Dia: dezembro 9, 2011
cine | Um dia
Na contracapa do livro Um dia, lançado no Brasil pela editora Intrínseca, o leitor encontra uma série de elogios: “Inteligente, engraçado, sagaz e, por vezes, insuportavelmente triste” (The Times); “Difícil encontrar uma comédia romântica tão afiada e doce” (The Independent). Há muitos outros superlativos em tons alaranjados – e admito que, quando tentei lê-los de uma vez só, fiquei um pouco tonto.
É o que geralmente acontece com best sellers: eles querem nos convencer de que são eventos importantes, essenciais para o mundo literário. Mesmo quando, na maioria das vezes, servem apenas e simplesmente para mostrar que não devemos levar muito a sério as resenhas do The Times e do The Independent.
Li Um dia e não vejo por que mentir: é um romance divertido. Tão gracioso e sentimental quanto, digamos, os minutos finais de um episódio de Grey’s Anatomy. E movimentado como uma season finale de 24 Horas. Muita coisa acontece na trama. E, antes que eu esqueça, é um livro que me parece ruim, muito ruim.

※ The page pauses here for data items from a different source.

Reductive pentose phosphate cycle (Calvin cycle) (module M00165, partly present)
(1) CO2 + D-Ribulose 1,5-bisphosphate => 3-Phospho-D-glycerate. Reaction R00024. No gene of this genome is placed on this step.
(2) 3-Phospho-D-glycerate <=> 3-Phospho-D-glyceroyl phosphate. Reaction R01512 (HUR95_17065), as in step 7 of module M00001.
(3) 3-Phospho-D-glyceroyl phosphate <=> D-Glyceraldehyde 3-phosphate. Reaction R01061 (HUR95_17070, HUR95_06860), as in step 6 of module M00001. Alternatively: Reaction R01063 (HUR95_06860), as in step 6 of module M00001.
(4) D-Glyceraldehyde 3-phosphate <=> Glycerone phosphate. Reaction R01015 (tpiA), as in step 5 of module M00001.
(5) D-Glyceraldehyde 3-phosphate + Glycerone phosphate <=> D-Fructose 1,6-bisphosphate. Reaction R01068 (fba), as in step 4 of module M00001.
(6) D-Fructose 1,6-bisphosphate => D-Fructose 6-phosphate. D-Fructose 1,6-bisphosphate + H2O <=> D-Fructose 6-phosphate + Orthophosphate (R00762, EC 3.1.3.11). Catalysed by fructose-1,6-bisphosphatase II: glpX (HUR95_01860).
(7) D-Fructose 6-phosphate + D-Glyceraldehyde 3-phosphate <=> D-Erythrose 4-phosphate + D-Xylulose 5-phosphate. Reaction R01067 (tkt), as in step 1 of module M00007.
(8) D-Erythrose 4-phosphate + Glycerone phosphate => Sedoheptulose 1,7-bisphosphate. Sedoheptulose 1,7-bisphosphate <=> Glycerone phosphate + D-Erythrose 4-phosphate (R01829, EC 4.1.2.13). Catalysed by fructose-bisphosphate aldolase, class II: fba.
(9) From the product of step 7: D-Erythrose 4-phosphate + D-Fructose 6-phosphate <=> Sedoheptulose 7-phosphate + D-Glyceraldehyde 3-phosphate. Reaction R08575 (fsa), as in step 2 of module M00007.
(10) From the product of step 8: Sedoheptulose 1,7-bisphosphate => Sedoheptulose 7-phosphate. Reaction R01845. No gene of this genome is placed on this step.
(11) Sedoheptulose 7-phosphate + D-Glyceraldehyde 3-phosphate <=> D-Ribose 5-phosphate + D-Xylulose 5-phosphate. Reaction R01641 (tkt), as in step 3 of module M00007.
(12) D-Ribose 5-phosphate <=> D-Ribulose 5-phosphate. Reaction R01056 (rpiB), as in step 5 of module M00007.
(13) From the product of step 11: D-Xylulose 5-phosphate <=> D-Ribulose 5-phosphate. Reaction R01529 (rpe), as in step 4 of module M00007.
(14) D-Ribulose 5-phosphate => D-Ribulose 1,5-bisphosphate. Reaction R01523. No gene of this genome is placed on this step.

Pentose phosphate pathway (Pentose phosphate cycle) (module M00004, partly present)
(1) beta-D-Glucose 6-phosphate => D-Glucono-1,5-lactone 6-phosphate. beta-D-Glucose 6-phosphate + NADP+ <=> D-Glucono-1,5-lactone 6-phosphate + NADPH + H+ (R02736, EC 1.1.1.363, 1.1.1.49). Catalysed by glucose-6-phosphate 1-dehydrogenase: zwf (HUR95_14000). Alternatively: beta-D-Glucose 6-phosphate + NAD+ <=> D-Glucono-1,5-lactone 6-phosphate + NADH + H+ (R10907, EC 1.1.1.363). Catalysed by glucose-6-phosphate 1-dehydrogenase: zwf.
(2) D-Glucono-1,5-lactone 6-phosphate => 6-Phospho-D-gluconate. Reaction R02035. No gene of this genome is placed on this step.
(3) 6-Phospho-D-gluconate => D-Ribulose 5-phosphate. 6-Phospho-D-gluconate + NADP+ <=> D-Ribulose 5-phosphate + CO2 + NADPH + H+ (R01528, EC 1.1.1.44). Catalysed by 6-phosphogluconate dehydrogenase: gndA (HUR95_02200). Alternatively: 6-Phospho-D-gluconate + NAD+ <=> D-Ribulose 5-phosphate + CO2 + NADH + H+ (R10221, EC 1.1.1.343). Catalysed by 6-phosphogluconate dehydrogenase: gndA.
(4) D-Ribulose 5-phosphate <=> D-Xylulose 5-phosphate. Reaction R01529 (rpe), as in step 4 of module M00007.
(5) From the product of step 3: D-Ribulose 5-phosphate <=> D-Ribose 5-phosphate. Reaction R01056 (rpiB), as in step 5 of module M00007.
(6) D-Ribose 5-phosphate + D-Xylulose 5-phosphate <=> Sedoheptulose 7-phosphate + D-Glyceraldehyde 3-phosphate. Reaction R01641 (tkt), as in step 3 of module M00007.
(7) Sedoheptulose 7-phosphate + D-Glyceraldehyde 3-phosphate <=> D-Erythrose 4-phosphate + D-Fructose 6-phosphate. Reaction R08575 (fsa), as in step 2 of module M00007.
(8) D-Erythrose 4-phosphate + D-Xylulose 5-phosphate <=> D-Fructose 6-phosphate + D-Glyceraldehyde 3-phosphate. Reaction R01067 (tkt), as in step 1 of module M00007.
(9) D-Fructose 6-phosphate <=> alpha-D-Glucose 6-phosphate. Reaction R13199 (HUR95_06570), as in step 2 of module M00001.
(10) alpha-D-Glucose 6-phosphate <=> beta-D-Glucose 6-phosphate (R02739, EC 5.3.1.9). Catalysed by glucose-6-phosphate isomerase: HUR95_06570.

Ruim, em primeiro lugar, porque não é escrito com muito esmero: David Nicholls, o autor, usa um tom informal e engraçadinho, adotado à rodo por pupilos de Nick Hornby – na maior parte dos casos, para ocultar falta de rigor com a prosa. Quem gosta de literatura sabe que pode ser terrível passar dias, semanas na companhia de um escritor que maltrata as palavras.
Em segundo lugar, ruim porque faz pouco caso de uma premissa instigante. O plano de Nicholls é acompanhar dois personagens durante vinte anos. Mas – eis o pulo do gato – ele pretende destacar apenas as situações que ocorreram a cada 15 de julho. Ano a ano, pois, o leitor reencontrará aquelas duas pessoas.
O desafio me parece grande, enorme. Acredito até que talvez só um bom escritor (e isso Nicholls está longe de ser) seria capaz de resolvê-lo: cada capítulo teria que ser simultaneamente muito banal (um dia, afinal e antes de tudo, é apenas um dia) e interessante o suficiente para prender a atenção de leitores que querem ler a love story bobinha da estação.
O autor, muito malandramente, usa um truque tolíssimo para facilitar esse processo: capítulo a capítulo, ele recorre a uma série de recursos manjados para situar o leitor na trajetória completa dos personagens. Flashbacks, por exemplo. Ou diálogos oportunos, do estilo: “Sabe a Emma? Pois é: nos últimos 11 meses, ela casou, teve três filhos, acampou no Havaí, mudou de emprego três vezes, ensaiou peças de teatro e aprendeu francês.” É como se Nicholls estivesse trapaceando dentro de um jogo que ele próprio inventou.
Mais estranho é quando o 15 de julho subitamente se transforma num dia onde eventos muito especiais acontecem, todos de uma vez só. Uma viagem incrível para o litoral, digamos. Sempre que eu esbarrava num desses capítulos, minha pergunta inevitável era: mas isso tudo não poderia ter acontecido no dia 17?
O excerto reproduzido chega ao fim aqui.